The woman who came into the ER didn’t have anything obviously wrong with her. Although she told the staff she thought her leg was broken, there were no bones protruding from the skin, and her leg looked relatively normal. The injury, she told them, had happened months before. First, she had tried visiting a “country doctor”—a practitioner of traditional medicine—who had subjected her leg to a regimen of daily massage. Finally, when his treatments made no difference, she came to the hospital.
Because of a power surge a month before, the hospital had been left without a functioning x-ray machine, but there was another hospital nearby that had one, and a couple of days later, they were able to transport the woman there for x-rays. They found that her leg had, indeed, been broken severely, but, because she had waited so long to come in for treatment, the bones had already begun to re-calcify at a sharp angle, requiring major surgery to repair the damage.
This is one of the many cases the Hospitals of Hope team saw in Liberia during their trip there in August. They worked primarily at John F. Kennedy Medical Center, the referral center for the entire country—which makes its lack of a functioning x-ray machine especially problematic.
While JFK was once a top-notch facility, currently only 1 of its 5 floors is in use, due to the devastation wreaked by Liberia’s civil war. While many organizations and foreign governments are working to help repair the damage, work at JFK faces several challenges.
A couple of the primary problems with re-development are the poor quality of some donations and the lack of infrastructure to receive the donations. When the Hospitals of Hope team arrived, they found that another aid organization had recently sent two sets of surgical lights—but they had neglected to include the controllers for the lights, which left these expensive pieces of equipment useless. In addition to this, our team found that the hospital did not have enough qualified staff to process all of the donations they had received—leaving many useful items stuck in storage because no one had had the time to sort through them.
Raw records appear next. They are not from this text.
Pathway: p53 signaling pathway - Opisthocomus hoazin (hoatzin)
KEGG pathway oha04115
Organism: Opisthocomus hoazin (hoatzin) (Eukaryotes > Animals > Birds > other Neoaves)
Class: Cellular Processes > Cell growth and death

## Interactions and regulation (reference wiring, genes placed by orthology)
- CDKN1A/104334557 [CDKN1A] inhibits the complex of CDK6 + CCND1/CCND2 and CCNE2/CCNE1.
- SFN inhibits the complex of CDK1 + CCNB1/CCNB2.
- ATM activates CHEK2 by phosphorylation.
- GADD45G inhibits the complex of CDK1 + CCNB1/CCNB2.
- TNFRSF10B acts indirectly on CASP8.
- CASP8 activates CASP3.
- SIVA1 inhibits BCL2L1.
- SIAH1 acts indirectly on CYCS/104328951 [CYC].
- CYCS/104328951 [CYC] activates CASP9.
- CASP9 activates CASP3.
- BID acts indirectly on CYCS/104328951 [CYC].
- APAF1 activates CASP9.
- MDM4 activates MDM2.
- IGFBP3 inhibits IGF1.

## Genes
- ATM (104333047): LOW QUALITY PROTEIN: serine-protein kinase ATM [K04728; EC 2.7.11.1]
- CHEK2 (104327946): serine/threonine-protein kinase Chk2 [K06641; EC 2.7.11.1]
- ATR (104327180): LOW QUALITY PROTEIN: serine/threonine-protein kinase ATR [K06640; EC 2.7.11.1]
- GORAB (104333750): RAB6-interacting golgin [K19748]
- MDM2 (104326766): E3 ubiquitin-protein ligase Mdm2 isoform X1 [K06643; EC 2.3.2.27]
- MDM4 (104338921): LOW QUALITY PROTEIN: protein Mdm4 [K10127]
- CDKN1A (104328113): cyclin-dependent kinase inhibitor 1 [K06625]
- 104334557: cyclin-dependent kinase inhibitor 1-like [K06625]
- CCND1 (104330745): G1/S-specific cyclin-D1 [K04503]
- CCND2 (104333010): G1/S-specific cyclin-D2 [K10151]
- CDK6 (104330889): cyclin-dependent kinase 6 [K02091; EC 2.7.11.22]
- CCNE2 (104337570): G1/S-specific cyclin-E2 isoform X1 [K06626]
- CCNE1 (104338253): G1/S-specific cyclin-E1 [K06626]
- SFN (104337520): 14-3-3 protein sigma [K06644]
- CCNB1 (104331020): G2/mitotic-specific cyclin-B1 [K05868]
- CCNB2 (104330517): G2/mitotic-specific cyclin-B2 [K21770]
- CDK1 (104329931): cyclin-dependent kinase 1 isoform X1 [K02087; EC 2.7.11.22, 2.7.11.23]
- GADD45G (104331389): LOW QUALITY PROTEIN: growth arrest and DNA damage-inducible protein GADD45 gamma [K04402]
- GTSE1 (104326428): G2 and S phase-expressed protein 1 [K10129]
- FAS (104330463): tumor necrosis factor receptor superfamily member 6 [K04390]
- PIDD1 (104326723): p53-induced death domain-containing protein 1 [K10130]
- TNFRSF10B (104338557): tumor necrosis factor receptor superfamily member 10A-like [K04722]
- CASP8 (104334215): caspase-8 [K04398; EC 3.4.22.61]
- BID (104337140): BH3-interacting domain death agonist [K04726]
- SIVA1 (104335297): apoptosis regulatory protein Siva [K22744]
- BCL2L1 (104326951): LOW QUALITY PROTEIN: bcl-2-like protein 1 [K04570]
- TP53I3 (104332412): quinone oxidoreductase PIG3 [K10133; EC 1.6.5.5]
- SHISA5 (104332069): protein shisa-5 [K10135]
- 104327115: p53 apoptosis effector related to PMP-22-like [K10136]
- 104327117: p53 apoptosis effector related to PMP-22-like [K10136]
- ZMAT3 (104334417): zinc finger matrin-type protein 3 isoform X1 [K10137]
- SIAH1 (104335387): E3 ubiquitin-protein ligase SIAH1 [K04506; EC 2.3.2.27]
- 104328951: cytochrome c, somatic-like [K08738]
- CYCS (104335603): cytochrome c [K08738]
- APAF1 (104334484): apoptotic protease-activating factor 1 [K02084]
- CASP9 (104336695): caspase-9 [K04399; EC 3.4.22.62]
- CASP3 (104328901): caspase-3 [K02187; EC 3.4.22.56]
- AIFM2 (104329810): apoptosis-inducing factor 2 [K22745]
- IGFBP3 (104334083): insulin-like growth factor-binding protein 3 [K10138]
- IGF1 (104338273): insulin-like growth factor I [K05459]
- CD82 (104330170): CD82 antigen [K06509]
- THBS1 (104326976): thrombospondin-1 [K16857]
- SERPINB5 (104331190): serpin B5 [K10139]
- DDB2 (104328089): LOW QUALITY PROTEIN: DNA damage-binding protein 2 [K10140]
- RRM2B (104332116): ribonucleoside-diphosphate reductase subunit M2 [K10808; EC 1.17.4.1]
- RRM2 (104336256): ribonucleoside-diphosphate reductase subunit M2 [K10808; EC 1.17.4.1]
- SESN3 (104327653): sestrin-3 [K10141]
- SESN1 (104329178): sestrin-1 [K10141]
- 104335751: sestrin-3-like [K10141]
- SESN2 (104331152): sestrin-2-like [K20394]
- PTEN (104330376): phosphatidylinositol 3,4,5-trisphosphate 3-phosphatase and dual-specificity protein phosphatase PTEN [K01110; EC 3.1.3.16, 3.1.3.48, 3.1.3.67]
- TSC2 (104336140): LOW QUALITY PROTEIN: tuberin [K07207]
- STEAP3 (104338216): metalloreductase STEAP3 isoform X1 [K10142; EC 1.16.1.-]
- COP1 (104334025): E3 ubiquitin-protein ligase RFWD2 [K10143; EC 2.3.2.27]
- RCHY1 (104336730): RING finger and CHY zinc finger domain-containing protein 1 [K10144; EC 2.3.2.27]
- CCNG1 (104338722): LOW QUALITY PROTEIN: cyclin-G1 [K10145]
- CCNG2 (104330328): cyclin-G2 [K10146]
- PPM1D (104329418): protein phosphatase 1D [K10147; EC 3.1.3.16]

We avoided these problems with the shipment we sent earlier this year by carefully considering the hospital’s needs before sending the items and by sending the team in August to install them. Our team was able to install patient monitors, ventilators, and other equipment and train the hospital staff how to use them properly. The hospital was grateful for their work, and one hospital administrator even commented that we are the first organization to send good, quality items and that, on top of that, we even came to install them.
In addition to installing equipment, the team treated patients at JFK and at another nearby hospital and completed staff training in everything from sepsis to anesthesia. This kind of work is crucial in Liberia, since many doctors fled during the civil war and many of those who remain lack training. Without sufficient doctors or proper training, patients will continue to receive poor care, no matter how many x-ray machines are available.
While this situation may seem bleak, the team was able to see improvements from last year. JFK is almost ready to open up three new patient wings, and the country's infrastructure is steadily improving. Life expectancy has increased significantly in Liberia in the years since the civil war, and it has now reached 56—still low, but climbing.
Hospitals of Hope is making a difference in Liberia, and it is your support that makes this possible. Thank you for helping to bring hope in a country that has seen so much despair.